There’s this, though. I’m still writing, I think that should count for something. Granted, I’m not really writing to anyone (except you, but in this scenario you’re dead) but I like to think there’s someone on the other side of this all the same. Like maybe a descendant who decided to root through my email drafts to discover I did have okay last words after all, written especially for them to find and post to the Internet.

But that would imply that I have something of substance to say, when I don’t. All I can think about right now is that I have a hole in my hand, and I can quite literally hear my body working hard to fix it. I’m also thinking a lot about death, which is maybe a little alarming. I’m thinking things like, okay, if I die I’ll be discovered in Angry Birds Christmas pajamas and it’s April. Or, I have a library book overdue and Mom won’t know where to find it. Or, my brother will have to move into this room and eventually take all my stuff down, the postcards and poster of One Day with Anne Hathaway and Jim Sturgess. He’ll have to paint over the walls because he’ll think mint green is ugly. He’ll find weird things like car park receipts and movie tickets and not know what to do with them, all this dead sister junk, and so one day they’ll be reduced to bags on a sidewalk and mean nothing to nobody. And I cried so much thinking of this that I forgot that I’m not actually dying, my source of misery is a cut on my finger, and maybe it hurts a little but I’m fine, I’m more than fine, I’m alive. But I think I’m depressed. I’m scared of death but can’t stop thinking about it, and that’s why everything hurts so much.

I’m still learning how to talk about my feelings without being embarrassed by them. Like: It’s one thing to feel things and another to try to explain them, seriously, to people who may or may not think you’re making things up for attention, which is probably my worst ever fear. But for what it’s worth, I really am trying to be better. Earlier I went down to the kitchen to find that there was fresh bread on the counter, not one but three different kinds, and I thought to myself that this is what life is worth living for, the luxury of carbohydrates. And I called my grandparents and told them I loved them, and started re-reading Harry Potter, and my right hand managed through the first part of Clair de Lune. And so it would be a shame to die today, when there are so many things to look forward to, so many things left unfinished. But therein lies the good news: you will not.
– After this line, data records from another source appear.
# Fluorobenzoate degradation - Pseudomonas monteilii SB3101
KEGG pathway pmot00364
Organism: Pseudomonas monteilii SB3101 (Prokaryotes > Bacteria > other Gammaproteobacteria > Pseudomonas)
Class: Metabolism > Xenobiotics biodegradation and metabolism

[Reactions]
* 2-Fluorobenzoate => 2-Fluorocyclohexadiene-cis,cis-1,2-diol-1-carboxylate. 2-Fluorobenzoate + NADH + H+ + Oxygen <=> 2-Fluorocyclohexadiene-cis,cis-1,2-diol-1-carboxylate + NAD+ (R08100, EC 1.14.12.10). Catalysed by benzoate/toluate 1,2-dioxygenase subunit alpha: X970_12820; benzoate/toluate 1,2-dioxygenase subunit beta: X970_12815; benzoate/toluate 1,2-dioxygenase reductase component: X970_12810.
* 2-Fluorobenzoate => 6-Fluorocyclohexadiene-cis,cis-1,2-diol-1-carboxylate. 2-Fluorobenzoate + NADH + H+ + Oxygen <=> 6-Fluorocyclohexadiene-cis,cis-1,2-diol-1-carboxylate + NAD+ (R08101, EC 1.14.12.10). Catalysed by benzoate/toluate 1,2-dioxygenase subunit alpha: X970_12820; benzoate/toluate 1,2-dioxygenase subunit beta: X970_12815; benzoate/toluate 1,2-dioxygenase reductase component: X970_12810.
* 3-Fluorocatechol => 2-Fluoro-cis,cis-muconate. 3-Fluorocatechol + Oxygen <=> 2-Fluoro-cis,cis-muconate (R08114, EC 1.13.11.1). Catalysed by catechol 1,2-dioxygenase: X970_12795, X970_14930.
* 5-Fluoromuconolactone => 2-Maleylacetate. 5-Fluoromuconolactone + H2O <=> 2-Maleylacetate + Hydrofluoric acid (R08120, EC 3.1.1.45). Catalysed by carboxymethylenebutenolidase: X970_10460.
* 4-Fluorocatechol => 3-Fluoro-cis,cis-muconate. 4-Fluorocatechol + Oxygen <=> 3-Fluoro-cis,cis-muconate (R08115, EC 1.13.11.1). Catalysed by catechol 1,2-dioxygenase: X970_12795, X970_14930.
* 3-Fluoro-cis,cis-muconate <=> 4-Fluoromuconolactone (R08116, EC 5.5.1.1). Catalysed by muconate cycloisomerase: X970_14940.
* 4-Fluoromuconolactone => 2-Maleylacetate. 4-Fluoromuconolactone + H2O <=> 2-Maleylacetate + Hydrofluoric acid (R08121, EC 3.1.1.45). Catalysed by carboxymethylenebutenolidase: X970_10460.
* 3-Fluorobenzoate => 3-Fluorocyclohexadiene-cis,cis-1,2-diol-1-carboxylate. 3-Fluorobenzoate + NADH + Oxygen + H+ <=> 3-Fluorocyclohexadiene-cis,cis-1,2-diol-1-carboxylate + NAD+ (R08108, EC 1.14.12.10). Catalysed by benzoate/toluate 1,2-dioxygenase subunit alpha: X970_12820; benzoate/toluate 1,2-dioxygenase subunit beta: X970_12815; benzoate/toluate 1,2-dioxygenase reductase component: X970_12810.
* 3-Fluorocyclohexadiene-cis,cis-1,2-diol-1-carboxylate => 3-Fluorocatechol. 3-Fluorocyclohexadiene-cis,cis-1,2-diol-1-carboxylate + NAD+ <=> 3-Fluorocatechol + NADH + CO2 + H+ (R08111, EC 1.3.1.25). Catalysed by dihydroxycyclohexadiene carboxylate dehydrogenase: benD (X970_12805).
* 3-Fluorobenzoate => 5-Fluorocyclohexadiene-cis,cis-1,2-diol-1-carboxylate. 3-Fluorobenzoate + NADH + H+ + Oxygen <=> 5-Fluorocyclohexadiene-cis,cis-1,2-diol-1-carboxylate + NAD+ (R08109, EC 1.14.12.10). Catalysed by benzoate/toluate 1,2-dioxygenase subunit alpha: X970_12820; benzoate/toluate 1,2-dioxygenase subunit beta: X970_12815; benzoate/toluate 1,2-dioxygenase reductase component: X970_12810.
* 5-Fluorocyclohexadiene-cis,cis-1,2-diol-1-carboxylate => 4-Fluorocatechol. 5-Fluorocyclohexadiene-cis,cis-1,2-diol-1-carboxylate + NAD+ <=> 4-Fluorocatechol + NADH + CO2 + H+ (R08112, EC 1.3.1.25). Catalysed by dihydroxycyclohexadiene carboxylate dehydrogenase: benD.
* 4-Fluorobenzoate => 4-Fluorocyclohexadiene-cis,cis-1,2-diol-1-carboxylate. 4-Fluorobenzoate + NADH + H+ + Oxygen <=> 4-Fluorocyclohexadiene-cis,cis-1,2-diol-1-carboxylate + NAD+ (R08110, EC 1.14.12.10). Catalysed by benzoate/toluate 1,2-dioxygenase subunit alpha: X970_12820; benzoate/toluate 1,2-dioxygenase subunit beta: X970_12815; benzoate/toluate 1,2-dioxygenase reductase component: X970_12810.
* 4-Fluorocyclohexadiene-cis,cis-1,2-diol-1-carboxylate => 4-Fluorocatechol. 4-Fluorocyclohexadiene-cis,cis-1,2-diol-1-carboxylate + NAD+ <=> 4-Fluorocatechol + NADH + CO2 + H+ (R08113, EC 1.3.1.25). Catalysed by dihydroxycyclohexadiene carboxylate dehydrogenase: benD.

Today I washed my hair, and ate dinner that was prepared for me by the people I love, and I doom-scrolled through TikToks but did it lying beside my mom. I watched Gilmore Girls with my grandma and we said yes, yes, that’s so us, and I listened to my brother laugh while playing his video games. I changed my band-aid. I cried for a bit. I thought about death, but I thought about life, too. It was a good day of nothing, and I’m glad to have had it.

There’s still blood on my sock drawer. It looks a little like a comet, like a teardrop, like a wishing star. I’ll wipe it down first thing tomorrow. It will still be there, and anyway, so will I.